Column: 41467_2023_35937_MOESM6_ESM.xlsx-Dif_Expressed-human_homolog
Caption: differential expression analysis (padj <0,05, fc ± 0,5) at each time point (Supplementary Data **3**)  Supplementary Data 3
Genes (1105): AAMDC, ABCB6, ABCC10, ABCC3, ABHD12, ABHD13, ABHD4, ABI2, ACBD6, ACER3, ACIN1, ACOT8, ACP2, ACP3, ACYP1, ADAM9, ADD1, ADGRG4, ADGRV1, ADO, ADPRM, ADRM1, AFMID, AGAP1, AGAP3, AGGF1, AK1, AK2, ALDH2, ALG10B, ALG6, ALG8, ALPL, ALX4, AMZ1, ANAPC4, ANK1, ANKDD1B, ANKRD29, ANKRD39, ANOS1, ANP32E, AP1S2, AP2S1, AP3S2, AP5M1, APEH, APMAP, AQR, ARAP1, ARAP2, ARF1, ARGLU1, ARHGAP39, ARID1B, ARID4B, ARL6, ARL6IP1, ARL6IP5, ARPC4, ASIC4, ASS1, ASTL, ATAT1, ATG5, ATP11B, ATP23, ATP5IF1, ATP6AP1, ATP6AP2, ATPAF2, ATPSCKMT, ATRAID, AXIN1, AXIN2, B3GALT1, B3GALT5, B3GALT6, BAK1, BARHL2, BBS4, BCKDHA, BCL7B, BEST1, BEST3, BET1L, BICD1, BKGD, BLOC1S4, BNIP1, BORCS8, BPTF, BRD4, BTBD17, C12orf57, C1orf53, C2orf69, C9orf72, CAB39L, CACNA1S, CACNG7, CACTIN, CALM1, CALM2, CAMK4, CAMKMT, CASD1, CASP2, CASP3, CASP8, CATIP, CBFB, CBX3, CC2D1A, CCAR1, CCDC174, CCDC63, CCDC90B, CCNB2, CCNC, CCNH, CCNQ, CD151, CDA, CDC20, CDC23, CDC50B, CDC5L, CDC6, CDIPT, CDK1, CDK11B, CDS2, CDYL2, CELA1, CELSR2, CEP20, CEPT1, CERS2, CFAP144, CFAP20, CFAP410, CFAP92, CFDP1, CFL2, CHCHD10, CHD1, CHD1L, CHERP, CHFR, CHIC2, CHML, CHMP2A, CHMP6, CHP1, CHRNA2, CHRNA3, CHTF8, CIAO2B, CIB2, CIMIP2C, CKB, CLCN1, CLINT1, CLN3, CLN6, CLPX, CLYBL, CMPK1, CNBP, CNEP1R1, CNGA3, CNIH1, CNN2, CNN3, CNOT11, COA7, COG2, COL24A1, COL4A2, COL6A6, COMMD2, COMMD4, COQ10B, COQ3, COX5A, COX6B1, CPLANE2, CPLX1, CPO, CPT1A, CPT1B, CPTP, CRAMP1, CRAT, CRIPT, CRISP2, CRISP3, CRYL1, CSNK1D, CSRP1, CSTB, CSTF2, CTNS, CTSL, CTSV, CTTN, CWF19L1, CXXC1, CYB561D2, CYB5D2, CYLD, CYP2A6, CYP2B6, CYP2C18, CYP2U1, CYP3A4, CYP46A1, CYTH1, CZIB, DAD1, DAGLB, DBT, DCLRE1C, DCPH1, DDX10, DDX18, DDX27, DDX4, DDX46, DDX49, DEF8, DEGS2, DGCR8, DHPS, DISP1, DLX1, DMAP1, DNAAF19, DNAAF5, DNAH1, DNAI1, DNAJB2, DNAJB8, DNAJC24, DNAJC5B, DNASE2B, DOLK, DOLPP1, DPH2, DPH5, DPP3, DPP9, DPY19L3, DRC3, DRD3, DSCAML1, DTL, DUSP10, DUSP12, DVL3, DXO, DYM, DYNLRB2, ECE2, EFCAB11, EGR1, EGR3, EIF1AX, EIF2AK1, EIF4E1B, EIF4G1, ELAVL2, ELMOD3, ELOF1, ELOVL4, EMC1, EMC4, EMG1, EMSY, ENAH, ENDOU, ENKUR, ENSA, ENTPD5, EPHB1, EPN2, ERG, ERH, ERI1, ERMARD, ESF1, ESPL1, ESRP1, ESRRG, ESYT2, ETS2, EXOSC10, EXOSC4, EXOSC8, EXT2, F8A2, FAABTP, FAF2, FAM50A, FANCD2, FANCI, FANK1, FBXL2, FBXL4, FBXO32, FDPS, FDX1, FEZ2, FGFR1, FHL2, FHL3, FIBP, FIP1L1, FKBP2, FMO3, FNTA, FOXK1, FRRS1, FXR1, FZD10, GADD45GIP1, GATAD2A, GATC, GBE1, GBF1, GCLM, GCNT2, GDAP2, GEMIN2, GET4, GGACT, GGCT, GHITM, GID4, GID8, GINS2, GIT1, GLT1D1, GLUL, GNAL, GNL2, GOLT1B, GPATCH11, GPCPD1, GPHRA, GPN1, GPN3, GPT2, GPX8, GRAP, GRIA4, GRIK2, GSTM4, GSTO1, GTF2H1, H2AC1, HACD2, HAGH, HAT1, HCFC1, HCLS1, HCN4, HDLBP, HEMK1, HENMT1, HEY2, HGS, HHAT, HINFP, HINT3, HIVEP3, HMBS, HMCES, HMGB1, HMGB2, HMGCS1, HNRNPA2B1, HNRNPK, HNRNPUL1, HOXB7, HOXC4, HOXD9, HPRT1, HPS4, HPS5, HRAS, HSD17B12, HSPA8, HSPG2, HTR1A, HTR4, HVCN1, HYOU1, ICMT, IFT56, IGFALS, IMMT, IMPDH2, ING2, INTS2, INTS3, IQSEC1, IRF2BP2, IRX2, ISCA2, ISOC1, ISOC2, ITFG1, ITPK1, JAGN1, JKAMP, JOSD2, JPH3, KATNIP, KAZN, KCNA2, KCNB1, KCNC1, KCNC2, KCNK1, KCNK7, KDELR2, KDM8, KIAA0513, KIF23, KIF26A, KIF3A, KIF5B, KIRREL1, KLKB1, KPNA3, KRTCAP2, KYNU, LACTBL1, LAMTOR2, LASP1, LCLAT1, LCMT1, LENG8, LEO1, LIMD1, LIMS1, LIN52, LIN54, LIPT1, LITAF, LMF2, LMLN, LOXL4, LPGAT1, LRP4, LRRC23, LRRC40, LRRC74A, LRRC9, LRRD1, LRRN1, LSM14A, LSM5, LTA4H, LYRM9, MACO1, MAF1, MAGI3, MAP2K3, MAP2K5, MAP3K3, MAPK7, MARCHF6, MARK2, MARK3, MARS2, MAX, MBNL1, MBOAT2, MCAT, MCM8, MDC1, MDP1, MED1, MED17, MEIS2, MESD, METAP2, METTL22, METTL4, METTL5, MFN1, MFSD11, MFSD12, MFSD2A, MFSD6, MGAT1, MGRN1, MGST3, MIF, MINDY1, MIOX, MLH1, MLLT10, MLX, MLXIP, MMAB, MMD, MMP19, MOB2, MOGAT2, MOSPD2, MPC2, MPDU1, MPG, MPHOSPH8, MPI, MPV17, MRC1, MRE11, MRM1, MRNIP, MRPL13, MRPL48, MRPS17, MRPS23, MRTO4, MSN, MSTO1, MTCH1, MTERF4, MTHFS, MTSS1, MTSS2, MTTP, MTX2, MVK, MX2, MYF5, MYL12B, MYL9, MYRIP, NAA60, NANOS1, NCALD, NCBP2, NCK2, NDST2, NDUFA10, NDUFA12, NDUFA2, NDUFB11, NDUFS3, NEK10, NELFB, NELFCD, NEMP2, NEURL2, NFIA, NFIB, NFYA, NFYB, NIPAL4, NKRF, NKX1-1, NKX2-4, NKX6-1, NLN, NME6, NOG, NOP2, NOTUM, NPEPL1, NR2C2AP, NR2E1, NTAN1, NTAQ1, NTN1, NUDT12, NUDT16, NUDT17, NUDT8, NUDT9, NUTF2, NVL, NWD2, NXT1, NXT2, NYX, OMA1, OPN5, ORC4, ORC5, ORMDL3, OTOP3, OTUB1, OTUD6B, OXA1L, P2RX4, PAF1, PAFAH1B1, PAK1IP1, PANK3, PANK4, PANX3, PAPOLG, PAQR3, PAQR6, PARL, PAXIP1, PCDH1, PCDH11X, PCDH9, PCF11, PCGF2, PCID2, PCIF1, PCNA, PDCD6IP, PDE12, PDE1C, PDIA4, PDK2, PDSS2, PDZD4, PEX12, PEX13, PFDN5, PFN4, PGAM5, PGAP2, PGAP3, PGAP4, PGD, PGLS, PGPEP1, PGS1, PHAX, PHETA1, PHOSPHO2, PI15, PIAS2, PIGG, PIGM, PIGP, PIGQ, PIGS, PIGU, PIGV, PIGW, PIGZ, PIM1, PIN4, PKD2, PKD2L1, PLA2G15, PLAA, PLCXD3, PLD6, PLEKHA8, PLEKHF2, PLEKHG1, PLG, PLK1, PLPP3, PLPP4, PLSCR1, PLXNB3, PMM2, PMS2, PNKD, PNPLA2, POC5, POFUT2, POGK, POLD1, POLE4, POU2F2, POU4F3, POU6F2, PPFIA2, PPOX, PPP1CA, PPP1R16B, PPP1R3F, PPP2R1A, PPP3CB, PPP4R2, PPP6R3, PRIM2, PRKACB, PRKAR1B, PRKCD, PRMT7, PRPF19, PRPF3, PRPF40A, PRPF8, PSIP1, PSMC1, PSMC2, PSMC4, PSMD10, PSMD3, PSMD4, PSMD5, PSME3, PSMG1, PSMG2, PTAR1, PTPA, PTPN1, PTPN13, PTPRG, PUS1, PXMP4, QRFPR, QTMAN, QTRT1, RAB11FIP3, RAB12, RAB1A, RAB3GAP2, RAB5IF, RAB8A, RABGGTA, RABIF, RABL6, RAC1, RAD1, RANBP3L, RAPH1, RARS2, RASD1, RASEF, RASSF1, RBBP6, RBBP7, RBCK1, RBKS, RBM10, RBM17, RBM19, RBM25, RBMS1, RBPJ, RCBTB2, RCC1, RCC1L, RCE1, RECQL, REEP6, RERE, RFC4, RFFL, RFX4, RGS12, RGS3, RIC1, RIGI, RIMBP3C, RIOK2, RNASEH1, RNASEH2B, RNASET2, RNF146, RNF150, RNF170, RNF185, RNF31, RNF38, RNF8, RNFT2, RNLS, RNPS1, RPL10, RPL11, RPL22, RPL23A, RPL26, RPL35A, RPL7, RPL9, RPLP2, RPS12, RPS13, RPS15A, RRAGA, RTF1, RTL1, RTN4, RWDD4, RXFP2, SAAL1, SAMD8, SAMHD1, SAP18, SAP30BP, SASS6, SCAF4, SCLT1, SDC2, SDHAF2, SDR16C5, SDR9C7, SEC61G, SEL1L, SELENOI, SELENOS, SEMA5B, SENP8, SERBP1, SERINC5, SERPINB3, SETD3, SETD4, SF1, SF3B4, SFSWAP, SFT2D1, SFXN1, SGPP1, SH2D5, SH3BP5L, SH3KBP1, SHF, SIDT1, SIL1, SINHCAF, SIRT1, SIRT2, SIRT4, SIX3, SKI, SLC10A2, SLC15A4, SLC17A7, SLC18A1, SLC18A2, SLC1A1, SLC22A5, SLC25A46, SLC26A11, SLC29A1, SLC2A1, SLC2A13, SLC35B1, SLC35B3, SLC35B4, SLC35C1, SLC35E1, SLC35F2, SLC35H1, SLC38A10, SLC38A12, SLC38A9, SLC39A1, SLC41A3, SLC43A3, SLC45A2, SLC46A3, SLC49A3, SLC49A4, SLC60A2, SLC67A2, SLC6A12, SLC6A2, SLC6A5, SLC75A1, SLC7A1, SLC8B1, SMAP2, SMARCA4, SMARCC2, SMARCE1, SMC3, SMG7, SMPDL3B, SMTN, SMYD2, SNAP25, SNAPC1, SNRNP70, SNRPB2, SNRPC, SNRPG, SNX7, SOAT1, SOX14, SOX2, SOX21, SOX5, SP3, SPATA6, SPHK1, SPON1, SRD5A1, SREK1, SRM, SRP19, SRPK2, SRR, SRSF4, SSR4, ST13, STAT5A, STK24, STK33, STOM, STRAP, STT3B, STX18, STX1B, STX6, STXBP2, SUB1, SUMO3, SVOP, SVOPL, SYAP1, SYNGR2, SYP, SYT1, TAF3, TAF4, TAOK1, TARBP2, TBC1D13, TBC1D19, TBC1D32, TBP, TBX2, TCAF2, TCAIM, TCERG1, TDG, TDP1, TDP2, TDRD3, TEAD3, TEP1, TERT, TEX14, TEX261, TEX47, TFAP4, TFDP1, TFG, THUMPD1, TIA1, TLCD1, TLK1, TLX3, TM9SF1, TM9SF4, TMBIM4, TMC6, TMC7, TMEM128, TMEM135, TMEM147, TMEM161B, TMEM18, TMEM181, TMEM184A, TMEM184C, TMEM186, TMEM220, TMEM229B, TMEM230, TMEM245, TMEM258, TMEM33, TMEM38A, TMEM41B, TMEM45A, TMEM62, TMEM63A, TMEM64, TMEM86A, TMUB1, TMX2, TNIK, TNNI2, TNNT3, TOM1L2, TOMM22, TOP2B, TP53RK, TPCN1, TPCN2, TPM1, TPMT, TPPP3, TPRG1L, TRA2B, TRABD, TRAF2, TRAF3, TRAF4, TRAF5, TRAF6, TRAPPC1, TRAPPC10, TRAPPC12, TRAPPC2B, TRAPPC2L, TRAPPC4, TRIM2, TRMT2A, TRMT2B, TRMT5, TRPM2, TRPM6, TSHZ3, TSPAN9, TSPO, TSTD1, TTLL1, TTLL10, TTLL13, TTN, TTPAL, TUBA1C, TUBA3D, TUBB, TUT7, U2SURP, UBC, UBE2E2, UBE2I, UBE2S, UBE2Z, UBQLN1, UNC119B, UQCC1, UQCRH, USP26, USP48, USP6NL, USP8, UTP14C, VAMP2, VAV2, VIL1, VIRMA, VMA12, VPS16, VPS28, VPS45, WARS1, WARS2, WASHC3, WBP11, WDR33, WDR53, WDR70, WDR82, WEE1, WIPI2, WNT1, WNT4, WRAP73, WWOX, XBP1, XIAP, XPO5, XRN2, YBX1, YBX3, YIF1B, YIPF4, YIPF5, YIPF6, YLPM1, YOD1, YPEL2, YWHAE, ZC2HC1A, ZC3H8, ZDHHC16, ZDHHC17, ZDHHC2, ZDHHC21, ZDHHC24, ZDHHC3, ZDHHC7, ZFAND5, ZFR, ZMIZ2, ZNF106, ZNF142, ZNF207, ZNF236, ZNF333, ZNF679, ZNF706, ZNF714, ZNFX1, ZNHIT1, ZNHIT2, ZRANB2, ZUP1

» **WHAT YOU SHOULD DO**
Quote the listing above from its first line to the line with "Caption: differential expression", inclusive, and add nothing.

» **RESPONSE**
Column: 41467_2023_35937_MOESM6_ESM.xlsx-Dif_Expressed-human_homolog
Caption: differential expression analysis (padj <0,05, fc ± 0,5) at each time point (Supplementary Data **3**)  Supplementary Data 3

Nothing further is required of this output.